The acrimony was further — and publicly — echoed last week by demands from Pakistan’s parliament to stop the drone war. “The U.S. must review its footprints in Pakistan,” said Sen. Raza Rabbani, a lawmaker with the governing Pakistan People’s Party. “This means the cessation of drone attacks inside the territorial borders of Pakistan.” And not just drone attacks — but all U.S. actions in Pakistan without Islamabad’s approval, potentially adding pressure to a meeting today between President Obama and Pakistani Prime Minister Yusuf Raza Gilani in South Korea. Complicating matters further is the recent (and unexpected) appointment of Lt. Gen. Zaheerul Islam to head Pakistan’s Inter-Services Intelligence agency, who the AP notes “is a mostly unknown quantity to U.S. officials.”
Of course, whether or not any of this puts an end to the drone war — or slows it down further — is another question. The U.S. has indeed slowed the pace of strikes, down to only 10 strikes so far this year, in comparison to the 117 strikes in all of 2010. Currently, the pace of strikes, as noted by Bill Roggio of Long War Journal, is on track to match less than half of 2010′s record. (This can be a bit deceptive, however, because the drone war has also migrated to other countries like Yemen.)
Drone strikes were briefly paused in Pakistan late last year following a November air attack by U.S. gunships which killed 24 Pakistani soldiers. A military investigation found the gunships attacked the soldiers after they fired on a U.S. commando team operating near the Afghan-Pakistan border. The last drone strike, meanwhile, occurred March 13 against suspected militants in South Waziristan, which killed 15 people including two commanders of a Taliban faction led by Maulvi Nazir.

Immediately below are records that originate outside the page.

One subsystem of The Consensus Genome-Scale Metabolic Model of Yeast (hongzhonglu/digital_cell_course), a genome-scale metabolic model of Saccharomyces cerevisiae S288C: 32 reactions and 7 genes.

1. taurcholate via ABC system
   ATP [cytoplasm] + H2O [cytoplasm] + taurocholic acid [cytoplasm] => ADP [cytoplasm] + H+ [cytoplasm] + phosphate [cytoplasm] + taurocholic acid [vacuole]
   Genes: YBT1
   Evidence: PMID 9182565

2. glycogen vacuolar 'transport' via autophagy
   glycogen [cytoplasm] => glycogen [vacuole]
   Evidence: PMID 11486014

3. L-asparagine transport
   H+ [vacuole] + L-asparagine [cytoplasm] => H+ [cytoplasm] + L-asparagine [vacuole]
   Genes: AVT1
   Evidence: PMID 11274162

4. L-glutamine transport
   H+ [vacuole] + L-glutamine [cytoplasm] => H+ [cytoplasm] + L-glutamine [vacuole]
   Genes: AVT1
   Evidence: PMID 11274162

5. L-isoleucine transport
   H+ [vacuole] + L-isoleucine [cytoplasm] => H+ [cytoplasm] + L-isoleucine [vacuole]
   Genes: AVT1
   Evidence: PMID 11274162

6. L-leucine transport, vacuoluar
   H+ [vacuole] + L-leucine [cytoplasm] => H+ [cytoplasm] + L-leucine [vacuole]
   Genes: AVT1
   Evidence: PMID 11274162

7. L-tyrosine transport
   H+ [vacuole] + L-tyrosine [cytoplasm] => H+ [cytoplasm] + L-tyrosine [vacuole]
   Genes: VBA2 or AVT1
   Evidence: PMID 15572352

8. putrescine transport
   H+ [vacuole] + putrescine [cytoplasm] <=> H+ [cytoplasm] + putrescine [vacuole]
   Genes: TPO1 or TPO4
   Evidence: PMID 11171066

9. spermidine transport
   H+ [vacuole] + spermidine [cytoplasm] <=> H+ [cytoplasm] + spermidine [vacuole]
   Genes: TPO1 or TPO4
   Evidence: PMID 11171066

10. spermine transport
   H+ [vacuole] + spermine [cytoplasm] <=> H+ [cytoplasm] + spermine [vacuole]
   Genes: TPO2 or TPO1 or TPO4 or TPO3
   Evidence: PMID 11171066

11. H+ diffusion
   H+ [cytoplasm] <=> H+ [vacuole]

12. trehalose vacuolar transport
   trehalose [cytoplasm] <=> trehalose [vacuole]

13. water diffusion
   H2O [cytoplasm] <=> H2O [vacuole]

14. L-alanyl-L-glutamate transport in via proton symport
   H+ [cytoplasm] + Ala-Glu [cytoplasm] <=> H+ [vacuole] + Ala-Glu [vacuole]
   Note: added after the Biolog update (PR #149); rhea:35131;Ala-Glu_N Source

15. Ala-Thr transport via proton symport
   H+ [cytoplasm] + Ala-Thr [cytoplasm] <=> H+ [vacuole] + Ala-Thr [vacuole]
   Note: added after the Biolog update (PR #149); Ala-Thr_N Source

16. Gly-Met transport via proton symport
   H+ [cytoplasm] + Gly-Met [cytoplasm] <=> H+ [vacuole] + Gly-Met [vacuole]
   Note: added after the Biolog update (PR #149); seed:rxn12552;Gly-Met_N Source

17. Gly-Gln transport via proton symport
   H+ [cytoplasm] + Gly-Gln [cytoplasm] <=> H+ [vacuole] + Gly-Gln [vacuole]
   Note: added after the Biolog update (PR #149); seed:rxn12555;Gly-Gln_N Source

18. Ala-Gln transport via proton symport
   H+ [cytoplasm] + Ala-Gln [cytoplasm] <=> H+ [vacuole] + Ala-Gln [vacuole]
   Note: added after the Biolog update (PR #149); seed:rxn12568;Ala-Gln_N Source

19. Ala-His transport via proton symport
   H+ [cytoplasm] + Ala-His [cytoplasm] <=> H+ [vacuole] + Ala-His [vacuole]
   Note: added after the Biolog update (PR #149); seed:rxn12594;Ala-His_N Source

20. ala-L-asp-L transport via proton symport
   H+ [cytoplasm] + Ala-Asp [cytoplasm] <=> H+ [vacuole] + Ala-Asp [vacuole]
   Note: added after the Biolog update (PR #149); seed:rxn12628;Ala-Asp_N Source

21. Gly-Glu transport via proton symport (cytosol to vacuole)
   H+ [cytoplasm] + Gly-Glu [cytoplasm] <=> H+ [vacuole] + Gly-Glu [vacuole]
   Note: added after the Biolog update (PR #149); Gly-Glu_N Source

22. L-methionine transport, vacuoluar
   L-methionine [cytoplasm] <=> L-methionine [vacuole]
   Note: added after the Biolog update (PR #149); L-methionine_N Source

23. L-threonine transport, vacuoluar
   L-threonine [cytoplasm] <=> L-threonine [vacuole]
   Note: added after the Biolog update (PR #149); L-threonine_N Source

24. Met-Ala transport via proton symport (cytosol to vacuole)
   H+ [cytoplasm] + Met-Ala [cytoplasm] <=> H+ [vacuole] + Met-Ala [vacuole]
   Note: added after the Biolog update (PR #149); Met-Ala_N Source

25. Ala-Leu transport via proton symport (cytosol to vacuole)
   H+ [cytoplasm] + Ala-Leu [cytoplasm] <=> H+ [vacuole] + Ala-Leu [vacuole]
   Note: added after the Biolog update (PR #149); Ala-Leu_N Source

26. L-alanylglycine transport via proton antiport
   H+ [cytoplasm] + Ala-Gly [cytoplasm] <=> H+ [vacuole] + Ala-Gly [vacuole]
   Note: added after the Biolog update (PR #149); seed:rxn12625;Ala-Gly_N Source

27. Gly-Asn transport via proton symport
   H+ [cytoplasm] + Gly-Asn [cytoplasm] <=> H+ [vacuole] + Gly-Asn [vacuole]
   Note: added after the Biolog update (PR #149); Gly-Asn_N Source

28. L-alanine transport in via proton symport
   H+ [cytoplasm] + L-alanine [cytoplasm] <=> H+ [vacuole] + L-alanine [vacuole]
   Note: added after the Biolog update (PR #149); rhea:29443;L-alanine_N Source

29. Glycine transport (vacuole)
   H+ [cytoplasm] + L-glycine [cytoplasm] <=> H+ [vacuole] + L-glycine [vacuole]
   Note: added after the Biolog update (PR #149); rhea:28899;L-glycine_N Source

30. ATP transport, EC 2.7.4.6
   ATP [cytoplasm] + ADP [vacuole] <=> ADP [cytoplasm] + ATP [vacuole]
   Note: added after Gapfilling (PR #185); rhea:34999; unknown transporter

31. D-mannose 6-phosphate transport
   D-mannose 6-phosphate [cytoplasm] <=> D-mannose 6-phosphate [vacuole]
   Note: added after Gapfilling (PR #185); seed:rxn08880; unknown transporter

32. polyphosphate transport, v-c
   H+ [vacuole] + polyphosphate [vacuole] <=> H+ [cytoplasm] + polyphosphate [cytoplasm]
   Note: Volatile esters and polyphosphate curation (PR #337)

Subsystem: Transport [c, v]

Still, lawmakers in Islamabad have yet to determine what actions Pakistan will take if the U.S. carries on with the strikes regardless of the ISI and parliament’s demands. Deny overflight rights? It’s possible, though Pakistan has passed up opportunities to do so in the past, notably following the raid which killed Osama bin Laden, a nadir of sorts in U.S-Pakistan relations. Likewise, the U.S. has worked around restrictions before: ban drones from flying out of Pakistani airbases? We’ll fly them out of Afghanistan instead.
There are signs Pakistani lawmakers know they lack options. “What’s the guarantee that, keeping in mind our previous record, there won’t be any backtracking again?” asked Chaudhry Nisar Ali Khan of the opposition Pakistan Muslim League. “Won’t we have egg on our face once again?”
Nonetheless, if Pakistan doesn’t backtrack, or the regime sides firmly with parliament and the ISI against drone strikes, that could signal the coming end of the drone war.